▶ **Input data**
____________________
Source: Rummagene, which extracts columns of genes from supplementary tables. Genes are given as human symbols even where the study used another organism, and not in the table's order.

Genes (6): IKBKG, OTULIN, RBCK1, RIPK1, RNF31, TNFAIP3
Column: 41573_2020_Article_71.nxml--Gene_protein
Caption: (GoF) of RIPK1 have been identified in individuals with immunodeficiencies and autoinflammatory diseases (Table **2**)  Monogenic human diseases involving RIPK1RIPK1TNFAIP3 (A20)NEMOOTULINHOIPHOIL1

Paper: PMC7362612
Paper: PMC5033653 (part 8 of 20)
Gene lists read by software from the paper's tables and supplementary files (Rummagene). Names were converted to human gene symbols, whatever the organism studied; row order is not kept.

Column: NIHMS753666-supplement-2.xlsx-pSB285-GENE_IDS
Paper: PMC12297671
Gene lists read by software from the paper's tables and supplementary files (Rummagene). Names were converted to human gene symbols, whatever the organism studied; row order is not kept.

Column: 41467_2025_62201_MOESM3_ESM.xlsx-ST01-Unnamed_2; 41467_2025_62201_MOESM3_ESM.xlsx-ST03-Unnamed_2; 41467_2025_62201_MOESM6_ESM.xlsx-Fig_2-Unnamed_2
Genes (976): MSMB, MAD1L1, PAM, CXCL17, CD209, CA13, CA1, PRKAB1, KYNU, AXIN1, CCL5, ILKAP, ENPP7, FOXO1, ITIH3, AXL, FABP6, FABP9, TNFSF11, CCL27, HS3ST3B1, DKK4, GUCA2A, STC1, EPHA2, GRPEL1, ADA, PLAU, AZU1, F11R, DNAJA2, LILRB1, EFNA4, KLK13, AMY2A, MITD1, LGALS1, CPA1, IL22RA1, MILR1, RNASET2, SETMAR, CD99L2, ODAM, CNTN3, CALB1, FASLG, CES1, VAT1, THY1, HCLS1, GCNT1, ITM2A, GALNT7, LAT2, INPPL1, CD40LG, CHMP1A, ADA2, ROBO1, LTA, CCS, CNTN5, REG1A, DCTPP1, CDHR5, NOS1, GMPR, GGH, EGFR, ICAM4, CLEC10A, SPON1, BACH1, MARCO, ADAM8, GFRA3, ART3, HSPA1A, ROR1, CTRB1, RWDD1, PECAM1, LAIR2, PSPN, NPPC, MSR1, CLEC11A, OBP2B, GNLY, SERPINB8, LAT, VMO1, LBR, GGT5, SCAMP3, ITGB1, SIRT2, AHCY, AMIGO2, CLUL1, FMNL1, PRDX1, EPO, CLEC7A, PHOSPHO1, CD38, SPINT2, NRCAM, IDS, DTX3, MPO, IL4R, PAEP, ERP44, TNFRSF8, IL18R1, TNFRSF14, MASP1, PLXNB2, ANGPTL4, LAMP2, CPA2, TGFBR3, IL15RA, GZMB, FGF5, ROBO2, LRPAP1, CDH5, COL4A1, LAMA4, PSMD9, TFRC, CHRDL2, MATN2, IL17A, ADAMTS13, IRAK4, NEFL, CTSL, NTF3, FCRL6, THBS2, CX3CL1, ASGR1, CA12, HSD11B1, CHRDL1, SULT2A1, GPNMB, NTRK2, CD200R1, CDCP1, MERTK, TNFRSF10B, ANXA3, MIF, GAS6, PSME2, TNFRSF11B, TAFA5, MMP10, PTPRN2, ICAM2, MMP1, EIF4B, FABP5, BAG3, JUN, PSIP1, MNDA, AGRP, CD84, TNFRSF4, FABP4, IL2RA, S100A12, NUDC, TGFB1, FOLR2, PON3, CXCL9, DPP10, SF3B4, CCL16, DBNL, PTPN1, NELL2, OGFR, CCL20, NFASC, TBC1D23, IL17RA, CD300C, CD63, BST1, AHSP, CD46, ERBB3, FLT3LG, CNPY4, DPP4, CR2, PDGFA, LEP, APRT, GKN1, CEACAM8, CXCL10, CNTN4, KIFBP, ACVRL1, LY6D, C1QA, NFATC1, CTSH, CNDP1, PRDX5, CTSZ, LXN, CD2AP, HNMT, GFRA2, TIMP1, AIFM1, COMP, CD207, GLOD4, VCAM1, RSPO1, PCOLCE, FST, NPTXR, TYRO3, SLC39A14, SLAMF7, PLA2G7, CGREF1, ANGPTL1, IFNGR1, PRELP, LILRB2, CDNF, REN, RGMA, NCK2, IGFBP6, CTSO, PDCD6, CXCL6, LTBP2, IL19, BCAM, QPCT, THPO, CCL2, SIGLEC1, PLIN3, TPSAB1, NCF2, SFRP1, CCDC80, CD34, NID1, HLA-E, F2R, CD22, TXLNA, IL1RAP, FADD, TREM2, KIT, TBC1D17, CD276, EPHA1, IGFBP7, USP8, IL33R, TNFRSF6B, BOC, LCN2, MCFD2, TNFRSF13C, PAG1, SPINK5, SPARCL1, NRP2, CST6, CGA, CD300LG, ITGB6, IL6R, SIGLEC10, REG4, SEMA4D, CDH6, FABP1, PPME1, LY9, TNFRSF13B, LYN, APBB1IP, RBP5, CD70, LY96, KRT19, RET, SEPTIN9, ARSA, PIGR, CELA3A, CA4, IFNGR2, CCL28, ICOSLG, PDCD5, GHRL, HEXIM1, BCL2L11, ABHD14B, TRAF2, INHBC, LIFR, PGF, LGALS9, IGSF3, ACP5, LPCAT2, CBLIF, SDC4, NADK, ACAN, EZR, FUCA1, AFP, CDH1, NCAM1, GPC5, COL18A1, DDR1, ACTA2, GLRX, SERPINA12, EPCAM, DDC, EDIL3, ITGAM, NCAN, IGFBP2, CCL25, ADGRB3, CSF3, SPP1, IL18BP, THOP1, FCGR3B, PLPBP, ST3GAL1, TFPI, CCL14, FGR, COLEC12, OMD, LILRA2, MEGF10, FETUB, PDGFRA, DPEP1, MVK, NRP1, PLXNB3, PSG1, IL7R, CDH17, AMY2B, PTGDS, ALCAM, CD48, DCN, HYOU1, FCAR, CA6, SIRPB1, NCR1, CD302, MMP8, MET, BSG, GSTA1, CD164, IGF1R, CTSC, GP6, PVR, APOM, CRTAM, IL17C, TARBP2, SPINK1, BST2, INPP1, CD200, CA5A, VSTM1, TRIM21, CKAP4, LAIR1, IL1RN, ADAM22, ST6GAL1, DECR1, RBP2, CHL1, SIGLEC15, TDRKH, MATN3, TIE1, DNPH1, OMG, LRP11, ITGA6, SPINK4, DUSP3, SCGB1A1, SEMA7A, RP2, IGSF8, NOMO1, ANGPTL2, IGFBP1, GRN, ITGA5, PPP3R1, CTRC, PPP1R2, TIMP4, F9, TGFBI, AGRN, FHIT, SERPINB9, TMSB10, RAB6A, PCSK9, MAP4K5, COL6A3, SLITRK6, FIS1, RTBDN, SELPLG, DPP6, FCN2, IL17D, PPCDC, WFIKKN1, SUSD1, PROK1, DNMBP, TNXB, CD160, SMAD5, VAMP5, EGLN1, MSTN, DFFA, SNCG, PLTP, RELT, OXT, CTSD, HYAL1, HLA-DRA, STX4, CLEC4A, STC2, CHI3L1, IL32, GLB1, FAM3C, IL12B, CC2D1A, PTPRF, SIRPA, IGFBP3, AMN, PRSS27, DPEP2, ACY1, CLEC1B, MMP13, HPCAL1, IL15, TNFRSF10A, OGN, BTN2A1, PBLD, TNFSF13B, FAS, TMPRSS15, SMPD1, CALCA, FCRL5, CLC, FABP2, TFF3, CLEC4C, S100P, GPR37, GH1, CPB1, CHGB, UMOD, SERPINA11, CES2, CRLF1, VPS37A, EDAR, PROC, CLEC5A, IL1R2, CRADD, FUT8, ANPEP, SLIT2, SCARF2, SERPINA9, ADGRG2, B4GAT1, FCRL3, CD4, PTPRS, CCL13, APLP1, TNF, GOLM2, LILRB4, PI3, ISM1, CCL21, PLAUR, NAAA, IL10, ITGB2, C19orf12, CLEC4G, CLEC4D, CCN1, CDKN1A, SSC5D, FKBP5, ADAM15, HAVCR2, NMNAT1, CCL7, STX8, PEBP1, RABGAP1L, SEMA4C, FCRL2, BRK1, FRZB, TGFA, SORT1, CD244, MMP7, CLPP, FCRL1, CXCL1, PCDH1, S100A11, CRELD2, CXCL8, DNAJB1, PXN, PM20D1, TSHB, CD79B, CA3, PRL, GDF2, CRTAC1, DSC2, SMPDL3A, GP2, CCN3, GUSB, DKK3, IGF2R, NTRK3, ANGPTL3, CXADR, DAG1, CXCL3, ADGRE5, UBAC1, EPHB6, TNFRSF21, HNRNPK, CDHR1, PFKFB2, SSB, CCL23, SELP, ADGRG1, SFTPD, DARS1, DLK1, IL6ST, SOST, PIK3IP1, VCAN, CLEC1A, DDAH1, NECTIN2, TNFSF12, ADAMTS16, CD83, MDGA1, LTBR, FGF19, GGT1, LGALS3, CST7, MCAM, DPT, ADH4, METAP1D, DBI, LHPP, TPP1, ERBIN, CD109, BMP6, CD274, IL18, SAMD9L, KEL, CXCL12, ENAH, MLN, TNFSF10, ICAM5, KLRD1, VWC2, MPI, ANG, MEPE, BMP4, LGMN, GDF15, PDCD1LG2, STIP1, CPPED1, SIGLEC5, PTS, ICAM3, ENG, SRP14, REG1B, SELE, IL12RB1, NSFL1C, CA2, GPA33, ITGA11, TLR3, TNFRSF11A, SPOCK1, SCGB3A2, F7, SUSD2, LILRB5, AK1, TFF2, CDH2, NPM1, THBS4, LRRN1, TNC, SHMT1, IL1R1, NOTCH3, BTN3A2, PRCP, NBN, DSG2, CANT1, ADAM23, CD58, ARSB, PILRA, ESM1, ESAM, MFAP5, DPP7, AOC3, SERPINB6, TIMD4, EIF4EBP1, COX5B, NPDC1, MSLN, PTX3, CDHR2, AKT1S1, MB, VEGFD, PILRB, SCG3, CLSTN1, IL10RA, SCARB2, FAM3B, FLRT2, PDGFRB, TNFSF13, EIF4G1, ALPP, CLSTN2, TNFRSF9, CNTNAP2, PEAR1, PADI4, GAL, ENPP5, CSTB, SPINT1, WWP2, DRAXIN, REG3A, ANXA10, POLR2F, OSM, LGALS8, PGLYRP1, RETN, CD99, PPP1R9B, EPHB4, AGER, CRIP2, AREG, TXNDC5, CARHSP1, CCL15, TNFRSF10C, VEGFA, TIA1, VSIG4, ICAM1, DKK1, THBD, FAP, RARRES2, CSF2RA, SLC16A1, DSG4, BPIFB1, PSME1, TST, LPL, IL7, PTH1R, STK11, OPTC, MMP3, CTSB, TBC1D5, CLPS, STAMBP, IGFBPL1, SOD2, FCGR2A, DKKL1, SEZ6L2, CCL24, CDSN, CHIT1, TINAGL1, BID, PLA2G10, CNPY2, CXCL13, PTPRM, TCN2, ELOA, SSC4D, CDH15, EREG, SERPINE1, JAM2, TMPRSS5, LILRA5, PCDH17, FSTL3, SCGN, CXCL16, ENTPD5, KLB, KITLG, NOS3, CCL11, LEPR, LY75, B4GALT1, PKLR, LPO, CCL3, COL1A1, CTSS, GALNT10, NUDT5, ANXA4, CD8A, WNT9A, IL18RAP, CST5, SDC1, ASAH2, BCAN, SKAP1, SEMA3F, PODXL, MME, VNN2, ABL1, MYOC, CDH3, IL3RA, CPM, NME3, SPON2, LSP1, CLEC14A, TNFSF14, CD163, LDLR, OSMR, GALNT3, IRAK1, SCARA5, ADAMTS15, MPHOSPH8, SNX9, RGMB, CD93, CCL17, NOTCH1, JCHAIN, TYMP, IPCEF1, IL17RB, VASN, PRSS8, VPS53, SMOC2, TREML2, ADGRE2, QDPR, PRSS2, CCL26, PAMR1, MEGF9, CDON, MAPK9, MMP9, LACTB2, CLIP2, NUB1, PSMG3, CD177, CXCL5, CST3, TNFRSF1A, PRKAR1A, IFNLR1, CD55, EFEMP1, ZBTB17, ANGPT1, HSPB1, NXPH1, TBCC, KAZALD1, PARP1, LRRC25, AARSD1, CEACAM21, NPTX1, PARK7, KYAT1, TNFRSF1B, PAPPA, PLA2G1B, MEP1B, LAG3, CCL4, NCAM2, HGF, IL6, LGALS4, FCER2, BLVRB, WFIKKN2, CRIM1, PNLIPRP2, ACE2, ENTPD6, ENO2, TCL1A, CD59, IL16, LAYN, RBKS, PLIN1, CD40, LAMP3, OSCAR, WARS1, ULBP2, KLRB1, HSPG2, C2, GDNF, IL10RB, FKBP4, MZB1, KIRREL2, HARS1, BCR, SLAMF1, BAG6, COMT, EFNA1, KRT18, ALDH3A1, LRP1, IL5RA, SLC39A5, CD6, OLR1, MFGE8, CEP43, GLO1, IL36R, SCARF1, ENPP2, TFF1, AMBN, IGFBP4, DRG2, CNTN1, BAX, HMOX1, SIGLEC7, VSIR, FLT1, DNER, EBAG9, COL9A1, XG, TXNRD1, SUMF2, GP1BA, CD74, CRHBP, AGXT, HMOX2, CCN2, PDGFB, CSF1, ALDH1A1, ARHGEF12, PRTN3, PIK3AP1

Column: 41467_2025_62201_MOESM3_ESM.xlsx-ST10-Supplementary_Data_10_Proteome-wide_association_analysis_results; 41467_2025_62201_MOESM6_ESM.xlsx-Fig_5F-Unnamed_0
Genes (123): PILRA, TYMP, CRLF1, IL17RA, AMY2B, PTPRS, SMOC2, TINAGL1, NSFL1C, PSME2, CA1, COLEC12, IGF2R, SPON1, CDON, ANXA4, PRDX1, MATN2, RNASET2, B4GALT1, FKBP4, LYN, LAYN, CD55, ROR1, TGFBR3, TNFRSF1A, HEXIM1, CTSS, ALCAM, ID1, IGFBP2, COL6A3, DBI, HSPA1A, GMPR, EPHB6, TNFRSF1B, ICAM1, DKK3, NCAM2, LRP11, SELP, BOC, NTF3, PLXNB2, CTSB, TYRO3, SLITRK6, ANGPTL4, MIF, NID1, CST3, SPARCL1, CA13, SPON2, CDCP1, NUDT5, PDCD5, CES1, WARS1, VEGFA, IL15RA, DLK1, SIRPB1, LGALS3, EFEMP1, SIRPA, NCK2, PARK7, IL1R1, CX3CL1, IGFBP7, EPHA2, AK1, DSG2, PDGFRB, LGALS4, LILRB2, IL16, CRTAM, ESAM, HAVCR2, LGALS9, ANPEP, PTGDS, IL6ST, CD200, THBS2, NFASC, SCARA5, ENO2, IL18R1, SIGLEC7, CLSTN2, APRT, IL10RB, TNC, RELT, SCARF1, CDNF, AGER, PLAUR, LEPR, TNFRSF11B, NCR1, CHRDL2, PEBP1, TIMP4, MSR1, CD59, EPHB4, TXNDC5, ACVRL1, NRP2, IL33R, AGRN, PAM, SERPINB8, COL18A1, GRN, PEAR1, ANGPTL1

Column: 41467_2025_62201_MOESM3_ESM.xlsx-ST11-Supplementary_Data_11_Transcriptome-wide_association_study_results; 41467_2025_62201_MOESM3_ESM.xlsx-ST11-Unnamed_1; 41467_2025_62201_MOESM6_ESM.xlsx-Fig_5G-Unnamed_0; 41467_2025_62201_MOESM6_ESM.xlsx-Fig_5G-Unnamed_1
Genes (184): VAMP5, PSMG3, BLVRB, APRT, IL17RB, CLEC7A, IFNGR2, NUDC, COLEC12, SAMD9L, SIGLEC7, LGALS9, LYN, LPCAT2, HLA-E, CD83, GRPEL1, RELT, ANGPTL1, HSPA1A, INPP1, ALCAM, SMOC2, SPARCL1, GCNT1, PAM, OSCAR, DSG2, THY1, LEPR, FAM3C, PRKAB1, FIS1, PRDX1, DKK3, CTSS, MILR1, SETMAR, RNASET2, IL16, MAP4K5, MIF, PTS, ITGB6, WARS1, SUSD1, CLSTN2, ANXA4, CDNF, SLC16A1, DNAJB1, AXIN1, HPCAL1, EPHA2, TXNDC5, DAG1, CDCP1, IL10RB, IL15, ICAM1, CD40, PDCD5, AGRN, BSG, LY96, LRRC25, CD4, IL17RA, CSTB, SNX9, F2R, CD276, EPHB4, IGF2R, TGFB1, CDKN1A, PCDH17, PARK7, TGFBR3, NECTIN2, BST2, ANPEP, IL15RA, CRLF1, OSMR, CD38, LAYN, DBI, PLAU, GGT5, AGER, TNFRSF10A, CD59, DBNL, CRELD2, CLIP2, SIRPA, F11R, MSR1, LILRB2, IGFBP7, TAFA5, CRIM1, DLK1, SPOCK1, CXADR, CCN2, HLA-DRA, GMPR, LGALS3, GRN, SIRPB1, EFNA1, B4GALT1, TNFRSF11B, MAD1L1, STX4, LGALS4, CNTN3, LAT, FABP4, CTSB, CARHSP1, CHRDL2, CD55, EPHB6, GLO1, STC2, CD302, KLRD1, PRDX5, PILRA, THBS2, CDH5, PLXNB2, NUDT5, RBP5, EFEMP1, SERPINB8, LTBR, BMP6, TYMP, ADA2, IL33R, PPCDC, MCFD2, NCAM2, CSF1, CST3, SPP1, NSFL1C, CES1, EIF4EBP1, VEGFA, ADGRB3, NFASC, LBR, DNPH1, ABL1, ST6GAL1, TYRO3, PLIN3, BOC, CEACAM21, TNFRSF10C, PPP3R1, BRK1, CDH6, PEBP1, HEXIM1, AMY2B, CLEC1A, AXL, IL18R1, SCARB2, SEMA3F, TNFSF13, SPON1, COL18A1, VPS53, COMT, CRIP2, ADAM15, ANGPTL4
____________________
▶ **What the task requires**
Only the lines from the beginning of the data above through the line containing "Caption: (GoF) of" should be repeated, exactly as they appear.

▶ **Answer area**
Source: Rummagene, which extracts columns of genes from supplementary tables. Genes are given as human symbols even where the study used another organism, and not in the table's order.

Genes (6): IKBKG, OTULIN, RBCK1, RIPK1, RNF31, TNFAIP3
Column: 41573_2020_Article_71.nxml--Gene_protein
Caption: (GoF) of RIPK1 have been identified in individuals with immunodeficiencies and autoinflammatory diseases (Table **2**)  Monogenic human diseases involving RIPK1RIPK1TNFAIP3 (A20)NEMOOTULINHOIPHOIL1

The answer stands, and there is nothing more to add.